PD228501
Homo sapiens, Probes & Drugs

Targets (8):
- ALDH1A1 (aldehyde dehydrogenase 1 family member A1): biochemical pActivity 4.55
- ATM (ATM serine/threonine kinase): biochemical pActivity 4.5
- FFP: biochemical pActivity 4.65
- HPGD (15-hydroxyprostaglandin dehydrogenase): biochemical pActivity 4.55
- HSD17B10 (hydroxysteroid 17-beta dehydrogenase 10): biochemical pActivity 4.5
- IMPA1 (inositol monophosphatase 1): biochemical pActivity 4.55
- LMNA (lamin A/C): biochemical pActivity 4.5
- MAPT (microtubule associated protein tau): biochemical pActivity 5.15
Set: positive regulation of tumor necrosis factor superfamily cytokine production
Species: Homo sapiens
Database: Harmonizome dataset GO Biological Process Annotations 2015
Description: Any process that activates or increases the frequency, rate or extent of tumor necrosis factor superfamily cytokine production. (Gene Ontology, GO_1903557)
Link: http://amigo.geneontology.org/amigo/term/GO:1903557
Set type: biological process

Genes (46):
ADAM8, ARFGEF2, ARHGEF2, AZU1, CARD9, CCL19, CCL2, CCL3, CCR2, CD14, CD2, CD36, CD86, CLU, FADD, FCER1G, HLA-E, HSPB1, IFNG, IL12B, IL23A, ISL1, JAK2, LBP, MAVS,
NFATC4, NOD1, NOD2, PF4, PIK3R1, PYCARD, RIPK1, RIPK2, SASH3, SPON2, THBS1, TICAM1, TIRAP, TLR1, TLR2, TLR3, TLR4, TLR9, TNFRSF1A, TNFRSF8, TWIST1
# LITHIUM

Organism: Homo sapiens
Source: DSigDB
Evidence: text mining of abstracts

Genes named with it (91):
- AATF (apoptosis antagonizing transcription factor): PMID 23807849, 23906581, 21495961, 24200543, 21996646
- ACE (angiotensin I converting enzyme): PMID 24286294, 21961481, 21466419, 20653678, 22078863, 23343697
- ACHE (acetylcholinesterase (Yt blood group)): PMID 23214262, 22944069, 19895864, 21609761, 23245536, 22306524
- AGT (angiotensinogen): PMID 21628355, 21393358, 21307128, 23463656, 23463656, 21845000
- ALB (albumin): PMID 23111741, 23111741, 24966481, 20923621, 22628327, 18818101
- APP (amyloid beta precursor protein): PMID 22746245, 24365184, 22347510, 20824130, 24636797, 21295028
- AQP2 (aquaporin 2): PMID 22691876, 21975874, 23884148, 20032119, 20032119, 23364801
- ATP8A2 (ATPase phospholipid transporting 8A2): PMID 21609761, 21392268, 23541580, 20443057, 21331195
- AURKB (aurora kinase B): PMID 20206679, 20398063, 24167688, 21399604, 23561158
- AVPR1A (arginine vasopressin receptor 1A): PMID 23739592, 23364801, 24671837, 21071981, 22262306, 22262306
- BCL2 (BCL2 apoptosis regulator): PMID 24174697, 20871648, 25100168, 21167476, 22564541, 20863277
- BDNF-AS (BDNF antisense RNA): PMID 20392298, 24922477, 21362460, 22353757, 24018547, 20714172
- CA3 (carbonic anhydrase 3): PMID 20638460, 21669257, 21220416, 22883408, 23929461, 20015293
- CAD (carbamoyl-phosphate synthetase 2, aspartate transcarbamylase, and dihydroorotase): PMID 20461424, 23342329, 23135425, 24396850, 20736043, 22922223
- CASP3 (caspase 3): PMID 20049527, 23533250, 22800605, 20799912, 21573100, 23161404
- CFB (complement factor B): PMID 23674075, 24344051, 24424632, 24619545, 24041242, 23824271
- CLOCK (clock circadian regulator): PMID 21123577, 23399917, 20686197, 24679394, 24389266, 21732538
- CSF3 (colony stimulating factor 3): PMID 22123660, 22123660, 21416507, 23525060, 20305597, 23557674
- CXCR1 (C-X-C motif chemokine receptor 1): PMID 21332234, 23929506, 24281670, 23752707, 21615137, 22854597
- CYLD (CYLD lysine 63 deubiquitinase): PMID 24367738, 20614895, 22589171, 22461147, 24598310, 24961606
- CYP2C8 (cytochrome P450 family 2 subfamily C member 8): PMID 22588640, 24050155, 22938167, 21796718, 20869622
- CYREN (cell cycle regulator of NHEJ): PMID 22665878, 22368240, 22325693, 20160210, 23151490, 20127489
- DDR2 (discoidin domain receptor tyrosine kinase 2): PMID 20699193, 21118742, 23430298, 20633754, 20977870, 23529869
- DNER (delta/notch like EGF repeat containing): PMID 22962279, 20000321, 21472190, 21848346, 22849162, 23881726
- DSC2 (desmocollin 2): PMID 20684631, 21264997, 22642301, 21880355, 21397553, 20179845
- ECT (centralopathic epilepsy): PMID 21144591, 20483164, 22110913, 20047460, 24997813, 20645670
- EREG (epiregulin): PMID 20871649, 21812040, 24770561, 20871648, 23138502
- GPX1 (glutathione peroxidase 1): PMID 20821974, 24667005, 24332923, 21948186, 22200861, 24959861
- GRIA1 (glutamate ionotropic receptor AMPA type subunit 1): PMID 21123577, 20699120, 24932798, 24932798, 22412961, 20534517
- GSK3B (glycogen synthase kinase 3 beta): PMID 24571279, 23919927, 24096210, 24590663, 22500970, 22500970
- HBB (hemoglobin subunit beta): PMID 20569924, 22440459, 21718200, 24707175, 22420244
- HPD (4-hydroxyphenylpyruvate dioxygenase): PMID 24335169, 21307128, 24577425, 24564656, 23561158
- HTR4 (5-hydroxytryptamine receptor 4): PMID 21088957, 22001792, 24636797, 24200542, 24200542, 20368287
- HTT (huntingtin): PMID 24165128, 23277128, 23277128, 23439971, 22796360, 24050155
- IDE (insulin degrading enzyme): PMID 24967390, 22158133, 22234988, 22110426, 21629738, 23185275
- IFNAR1 (interferon alpha and beta receptor subunit 1): PMID 23582902, 23737927, 22259170, 24013758, 23609837, 24342488
- IGFBP1 (insulin like growth factor binding protein 1): PMID 23619527, 21862090, 20472259, 22964364, 22964364
- IL10 (interleukin 10): PMID 22948566, 20537397, 22576985, 21334395, 23988651, 24098559
- IL2 (interleukin 2): PMID 22948566, 20537397, 22576985, 23978396, 24757498
- IL27 (interleukin 27): PMID 23285134, 23978396, 23978396, 24757498, 24757498
- IL6 (interleukin 6): PMID 22948566, 24590544, 24492105, 22576985, 23542012, 23988651
- IMPA1 (inositol monophosphatase 1): PMID 21492946, 20297738, 23299882, 20153384, 22384802, 24167688
- INS (insulin): PMID 22513259, 24269535, 24269535, 19889003, 21228110, 22967502
- IRF6 (interferon regulatory factor 6): PMID 21994254, 21757005, 20040630, 23988651, 24992627
- ISYNA1 (inositol-3-phosphate synthase 1): PMID 20141812, 20859565, 21382432, 25006377, 22545256, 22891416
- KRIT1 (KRIT1 ankyrin repeat containing): PMID 23342329, 23135425, 20736043, 22891416, 23930452, 24010079
- LIF (LIF interleukin 6 family cytokine): PMID 20300527, 20300527, 24141459, 20600866, 20497624, 23941202
- LIPN (lipase family member N): PMID 24503944, 24282098, 24282090, 24700792, 24487415
- LRRC15 (leucine rich repeat containing 15): PMID 24962690, 24700792, 24177754, 23525240, 24444831
- MAOB (monoamine oxidase B): PMID 19878134, 21506078, 20480084, 19895864, 20712020, 24549861
- MAS1 (MAS1 proto-oncogene, G protein-coupled receptor): PMID 22033467, 22154742, 23732926, 24356075, 24316682, 24413557
- MMP9 (matrix metallopeptidase 9): PMID 21437990, 21437990, 21895523, 20507826, 20507826, 21836090
- MPO (myeloperoxidase): PMID 24590544, 21401719, 23865082, 22768651, 23391071, 24098559
- MTR (5-methyltetrahydrofolate-homocysteine methyltransferase): PMID 22001792, 19836308, 23285134, 20414110, 21834785
- NONO (non-POU domain containing octamer binding): PMID 20851122, 21975874, 22268595, 22874424, 21071981, 21061548
- NOS3 (nitric oxide synthase 3): PMID 21994254, 24708995, 24771369, 20304610, 20304610
- NR3C1 (nuclear receptor subfamily 3 group C member 1): PMID 21418733, 21418733, 20888882, 24211784, 21876507
- PCNA (proliferating cell nuclear antigen): PMID 22778513, 20472150, 23426897, 24408872, 22088436, 23324999
- PER2 (period circadian regulator 2): PMID 22158133, 20122373, 22428012, 23816566, 23816566, 24150227
- PER3 (period circadian regulator 3): PMID 24636202, 24679394, 24389266, 24150227, 20837565
- PLXNA3 (plexin A3): PMID 21272087, 20515402, 24922470, 24813695, 22856682, 20665482
- PMP2 (peripheral myelin protein 2): PMID 20102232, 22410967, 20544238, 21226521, 22707081, 20426444
- POMC (proopiomelanocortin): PMID 20802538, 21212521, 22132117, 21418733, 22293695, 22293695
- PR@: PMID 22441486, 20714172, 22998280, 22499471, 22848886, 20199581
- PRCP (prolylcarboxypeptidase): PMID 21088957, 23739592, 23214164, 24352504, 23730917, 22522861
- PRDX2 (peroxiredoxin 2): PMID 21322662, 22446320, 20933582, 20445048, 21676127, 22215612
- PRL (prolactin): PMID 22191800, 22213771, 20455018, 23793101, 23225122, 21323396
- PTEN (phosphatase and tensin homolog): PMID 21877685, 20618707, 24443941, 20821793, 21133175, 24845246
- PTH (parathyroid hormone): PMID 23352236, 24311305, 20114136, 21879426, 25016778, 19884262
- PTK2B (protein tyrosine kinase 2 beta): PMID 21397003, 23533250, 24950409, 21389981, 23188793, 24762439
- REG3A (regenerating family member 3 alpha): PMID 20297738, 22446320, 21175620, 20153384, 22384802, 23268704
- RHO (rhodopsin): PMID 22778513, 25100168, 24810222, 24751879, 20443647
- SLC25A16 (solute carrier family 25 member 16): PMID 19958155, 21222625, 23092861, 20567601, 21168876, 23134834
- SLC25A20 (solute carrier family 25 member 20): PMID 25018711, 23331381, 20807790, 22266347, 22750162, 20205793
- SLC6A3 (solute carrier family 6 member 3): PMID 21397618, 21075125, 23443759, 23038008, 24211652, 24211652
- SLC7A1 (solute carrier family 7 member 1): PMID 20627318, 24332923, 20347916, 21373826, 21948186, 22200861
- SOD1 (superoxide dismutase 1): PMID 24829911, 21939211, 22230045, 20638444, 21936930, 20455018
- TACR2 (tachykinin receptor 2): PMID 24442095, 21220416, 23026201, 20613717, 21890592, 21890592
- TARDBP (TAR DNA binding protein): PMID 21725240, 20406180, 22230045, 20472259, 20472259
- TBX1 (T-box transcription factor 1): PMID 22868378, 22209845, 22342222, 22589041, 23758592, 20372722
- TCF7L2 (transcription factor 7 like 2): PMID 20654575, 20654575, 22967502, 22967502, 22615875, 20492721
- TG (thyroglobulin): PMID 20429083, 22953991, 20350919, 20718682, 23206122
- TGM1 (transglutaminase 1): PMID 24407480, 22524049, 23545568, 25070935, 24449151, 24959838
- TLK2 (tousled like kinase 2): PMID 23856237, 21435461, 22710914, 22964364, 23054864
- TNF (tumor necrosis factor): PMID 22749155, 23291902, 23904208, 23518804, 20849357, 24757498
- TP53 (tumor protein p53): PMID 21540641, 22523285, 19947924, 22576985, 23161404, 22884810
- TRAPPC9 (trafficking protein particle complex subunit 9): PMID 20724370, 21626864, 23214161, 23561158, 23351198
- TSPAN1 (tetraspanin 1): PMID 24723057, 22132725, 21574997, 23768751, 20060080
- UTS2R (urotensin 2 receptor): PMID 20492721, 23737200, 23737200, 23007461, 23007461
- VEGFA (vascular endothelial growth factor A): PMID 21721043, 19949822, 23291902, 20056745, 21886605
- WNT3A (Wnt family member 3A): PMID 22923789, 21319221, 21494638, 22615875, 23026201, 20693288
ENSG00000228274 ENSG00000228288 ENSG00000228293 ENSG00000228322 ENSG00000228323 ENSG00000228327 ENSG00000228340 ENSG00000228347 ENSG00000228350 ENSG00000228354 ENSG00000228393 ENSG00000228404 ENSG00000228430 ENSG00000228432 ENSG00000228445 ENSG00000228450 ENSG00000228481 ENSG00000228485 ENSG00000228492 ENSG00000228506 ENSG00000228547 ENSG00000228616 ENSG00000228624 ENSG00000228667 ENSG00000228695
ENSG00000228702 ENSG00000228709 ENSG00000228737 ENSG00000228750 ENSG00000228757 ENSG00000228770 ENSG00000228782 ENSG00000228791 ENSG00000228801 ENSG00000228816 ENSG00000228823 ENSG00000228825 ENSG00000228839 ENSG00000228848 ENSG00000228903 ENSG00000228917 ENSG00000228918 ENSG00000228933 ENSG00000228953 ENSG00000228956 ENSG00000228957 ENSG00000228962 ENSG00000229010 ENSG00000229020 ENSG00000229048
ENSG00000229068 ENSG00000229081 ENSG00000229097 ENSG00000229104 ENSG00000229143 ENSG00000229155 ENSG00000229167 ENSG00000229172 ENSG00000229186 ENSG00000229204 ENSG00000229241 ENSG00000229259 ENSG00000229273 ENSG00000229282 ENSG00000229291 ENSG00000229299 ENSG00000229334 ENSG00000229386 ENSG00000229388 ENSG00000229401 ENSG00000229421 ENSG00000229466 ENSG00000229473 ENSG00000229485 ENSG00000229498
ENSG00000229532 ENSG00000229539 ENSG00000229559 ENSG00000229582 ENSG00000229590 ENSG00000229594 ENSG00000229609 ENSG00000229612 ENSG00000229647 ENSG00000229652 ENSG00000229666 ENSG00000229694 ENSG00000229703 ENSG00000229715 ENSG00000229751 ENSG00000229758 ENSG00000229766 ENSG00000229805 ENSG00000229836 ENSG00000229862 ENSG00000229927 ENSG00000229931 ENSG00000229947 ENSG00000229948 ENSG00000229970
ENSG00000229989 ENSG00000230021 ENSG00000230022 ENSG00000230061 ENSG00000230068 ENSG00000230084 ENSG00000230091 ENSG00000230097 ENSG00000230098 ENSG00000230101 ENSG00000230104 ENSG00000230124 ENSG00000230157 ENSG00000230183 ENSG00000230185 ENSG00000230201 ENSG00000230258 ENSG00000230271 ENSG00000230309 ENSG00000230310 ENSG00000230337 ENSG00000230400 ENSG00000230415 ENSG00000230428 ENSG00000230438
ENSG00000230485 ENSG00000230500 ENSG00000230521 ENSG00000230530 ENSG00000230535 ENSG00000230538 ENSG00000230555 ENSG00000230595 ENSG00000230607 ENSG00000230614 ENSG00000230618 ENSG00000230630 ENSG00000230641 ENSG00000230658 ENSG00000230668 ENSG00000230695 ENSG00000230710 ENSG00000230731 ENSG00000230757 ENSG00000230789 ENSG00000230807 ENSG00000230832 ENSG00000230866 ENSG00000230899 ENSG00000230910
ENSG00000230914 ENSG00000230932 ENSG00000230955 ENSG00000230992 ENSG00000231072 ENSG00000231079 ENSG00000231113 ENSG00000231123 ENSG00000231154 ENSG00000231160 ENSG00000231170 ENSG00000231188 ENSG00000231196 ENSG00000231210 ENSG00000231293 ENSG00000231294 ENSG00000231300 ENSG00000231304 ENSG00000231328 ENSG00000231366 ENSG00000231381 ENSG00000231424 ENSG00000231441 ENSG00000231467 ENSG00000231468
ENSG00000231503 ENSG00000231516 ENSG00000231525 ENSG00000231529 ENSG00000231536 ENSG00000231550 ENSG00000231565 ENSG00000231566 ENSG00000231584 ENSG00000231585 ENSG00000231622 ENSG00000231648 ENSG00000231654 ENSG00000231703 ENSG00000231711 ENSG00000231712 ENSG00000231747 ENSG00000231770 ENSG00000231793 ENSG00000231802 ENSG00000231808 ENSG00000231822 ENSG00000231840 ENSG00000231856 ENSG00000231881
ENSG00000231909 ENSG00000231920 ENSG00000231937 ENSG00000231991 ENSG00000232022 ENSG00000232024 ENSG00000232044 ENSG00000232065 ENSG00000232098 ENSG00000232104 ENSG00000232117 ENSG00000232155 ENSG00000232185 ENSG00000232202 ENSG00000232203 ENSG00000232238 ENSG00000232281 ENSG00000232298 ENSG00000232332 ENSG00000232342 ENSG00000232352 ENSG00000232354 ENSG00000232380 ENSG00000232391 ENSG00000232412
ENSG00000232445 ENSG00000232454 ENSG00000232480 ENSG00000232498 ENSG00000232504 ENSG00000232599 ENSG00000232633 ENSG00000232663 ENSG00000232668 ENSG00000232702 ENSG00000232725 ENSG00000232727 ENSG00000232728 ENSG00000232735 ENSG00000232736 ENSG00000232789 ENSG00000232824 ENSG00000232874 ENSG00000232896 ENSG00000232903 ENSG00000232909 ENSG00000232912 ENSG00000232916 ENSG00000232983 ENSG00000232989
ENSG00000233008 ENSG00000233010 ENSG00000233021 ENSG00000233040 ENSG00000233058 ENSG00000233098 ENSG00000233099 ENSG00000233108 ENSG00000233109 ENSG00000233124 ENSG00000233139 ENSG00000233170 ENSG00000233203 ENSG00000233225 ENSG00000233246 ENSG00000233255 ENSG00000233259 ENSG00000233270 ENSG00000233275 ENSG00000233313 ENSG00000233352 ENSG00000233396 ENSG00000233405 ENSG00000233437 ENSG00000233438
ENSG00000233460 ENSG00000233480 ENSG00000233483 ENSG00000233487 ENSG00000233492 ENSG00000233509 ENSG00000233545 ENSG00000233547 ENSG00000233613 ENSG00000233639 ENSG00000233672 ENSG00000233713 ENSG00000233723 ENSG00000233747 ENSG00000233780 ENSG00000233797 ENSG00000233805 ENSG00000233806 ENSG00000233825 ENSG00000233836 ENSG00000233858 ENSG00000233868 ENSG00000233870 ENSG00000233871 ENSG00000233877
ENSG00000233891 ENSG00000233902 ENSG00000233928 ENSG00000233934 ENSG00000233937 ENSG00000233962 ENSG00000233974 ENSG00000233975 ENSG00000233996 ENSG00000234062 ENSG00000234076 ENSG00000234142 ENSG00000234159 ENSG00000234177 ENSG00000234193 ENSG00000234204 ENSG00000234206 ENSG00000234228 ENSG00000234233 ENSG00000234261 ENSG00000234267 ENSG00000234268 ENSG00000234279 ENSG00000234283 ENSG00000234304
ENSG00000234311 ENSG00000234323 ENSG00000234336 ENSG00000234350 ENSG00000234391 ENSG00000234393 ENSG00000234402 ENSG00000234418 ENSG00000234476 ENSG00000234494 ENSG00000234509 ENSG00000234515 ENSG00000234518 ENSG00000234534 ENSG00000234535 ENSG00000234556 ENSG00000234569 ENSG00000234571 ENSG00000234590 ENSG00000234595 ENSG00000234607 ENSG00000234620 ENSG00000234627 ENSG00000234629 ENSG00000234636
ENSG00000234663 ENSG00000234678 ENSG00000234685 ENSG00000234688 ENSG00000234690 ENSG00000234692 ENSG00000234695 ENSG00000234699 ENSG00000234773 ENSG00000234775 ENSG00000234782 ENSG00000234784 ENSG00000234811 ENSG00000234816 ENSG00000234819 ENSG00000234871 ENSG00000234922 ENSG00000234927 ENSG00000234928 ENSG00000234961 ENSG00000234962 ENSG00000234967 ENSG00000235010 ENSG00000235013 ENSG00000235021
ENSG00000235036 ENSG00000235042 ENSG00000235058 ENSG00000235072 ENSG00000235082 ENSG00000235083 ENSG00000235084 ENSG00000235137 ENSG00000235151 ENSG00000235159 ENSG00000235182 ENSG00000235189 ENSG00000235200 ENSG00000235214 ENSG00000235237 ENSG00000235280 ENSG00000235297 ENSG00000235338 ENSG00000235354 ENSG00000235379 ENSG00000235408 ENSG00000235420 ENSG00000235449 ENSG00000235454 ENSG00000235497
16729877-GeneTable
Homo sapiens, Harmonizome dataset GeneSigDB Published Gene Signatures

Study: PMID:16729877
Link: http://genesigdb.org/genesigdb/signaturedetail.jsp?signatureId=16729877-GeneTable
Set type: PubMedID
Association: gene-PubMedID associations by PubMedID of publication reporting gene signature
Measurement: association by data aggregation

Genes (54):
- ABAT (4-aminobutyrate aminotransferase)
- AGR2 (anterior gradient 2, protein disulphide isomerase family member)
- AIF1L (allograft inflammatory factor 1 like)
- ANXA1 (annexin A1)
- ART3 (ADP-ribosyltransferase 3 (inactive))
- BBOX1 (gamma-butyrobetaine hydroxylase 1)
- CDK6 (cyclin dependent kinase 6)
- CHST3 (carbohydrate sulfotransferase 3)
- CMBL (carboxymethylenebutenolidase homolog)
- CREB3L4 (cAMP responsive element binding protein 3 like 4)
- CTSV (cathepsin V)
- CYB5A (cytochrome b5 type A)
- CYP39A1 (cytochrome P450 family 39 subfamily A member 1)
- DNAJC12 (DnaJ heat shock protein family (Hsp40) member C12)
- DNALI1 (dynein axonemal light intermediate chain 1)
- DYNLRB2 (dynein light chain roadblock-type 2)
- EGFR (epidermal growth factor receptor)
- EN1 (engrailed homeobox 1)
- FABP7 (fatty acid binding protein 7)
- FBP1 (fructose-bisphosphatase 1)
- FMO5 (flavin containing dimethylaniline monoxygenase 5)
- GABRP (gamma-aminobutyric acid type A receptor subunit pi)
- GLIPR2 (GLI pathogenesis related 2)
- HACD1 (3-hydroxyacyl-CoA dehydratase 1)
- HORMAD1 (HORMA domain containing 1)
- INAVA (innate immunity activator)
- KRT23 (keratin 23)
- LEMD1 (LEM domain containing 1)
- LMO4 (LIM domain only 4)
- MACIR (macrophage immunometabolism regulator)
- MLPH (melanophilin)
- MSX2 (msh homeobox 2)
- NMB (neuromedin B)
- NOSTRIN (nitric oxide synthase trafficking)
- NPNT (nephronectin)
- PLCE1 (phospholipase C epsilon 1)
- PROM1 (prominin 1)
- PSAT1 (phosphoserine aminotransferase 1)
- RAP2A (RAP2A, member of RAS oncogene family)
- REEP1 (receptor accessory protein 1)
- RHOH (ras homolog family member H)
- S100A8 (S100 calcium binding protein A8)
- S100B (S100 calcium binding protein B)
- SCRG1 (stimulator of chondrogenesis 1)
- SLC27A2 (solute carrier family 27 member 2)
- SLC39A6 (solute carrier family 39 member 6)
- SLPI (secretory leukocyte peptidase inhibitor)
- SOD2 (superoxide dismutase 2)
- STK32B (serine/threonine kinase 32B)
- SUSD3 (sushi domain containing 3)
- SYNM (synemin)
- TFF3 (trefoil factor 3)
- ZIC1 (Zic family zinc finger 1)
- ZNF552 (zinc finger protein 552)
# negative regulation of cardiac muscle cell apoptotic process

Organism: Mus musculus
Source: miEAA, miRPathDB GO Biological process mature

microRNAs (3):
mmu-miR-1a-3p mmu-miR-206-3p mmu-miR-222-3p
Organism: Homo sapiens
Source: miEAA, NPInter precursor

microRNAs (1):
- hsa-mir-421

microRNA set: NONHSAG025339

TASK REQUIREMENTS
Read the records above. Show each line that has the string "homolog".

COMPLETED EXERCISE
- PTEN (phosphatase and tensin homolog): PMID 21877685, 20618707, 24443941, 20821793, 21133175, 24845246
- CMBL (carboxymethylenebutenolidase homolog)
- RHOH (ras homolog family member H)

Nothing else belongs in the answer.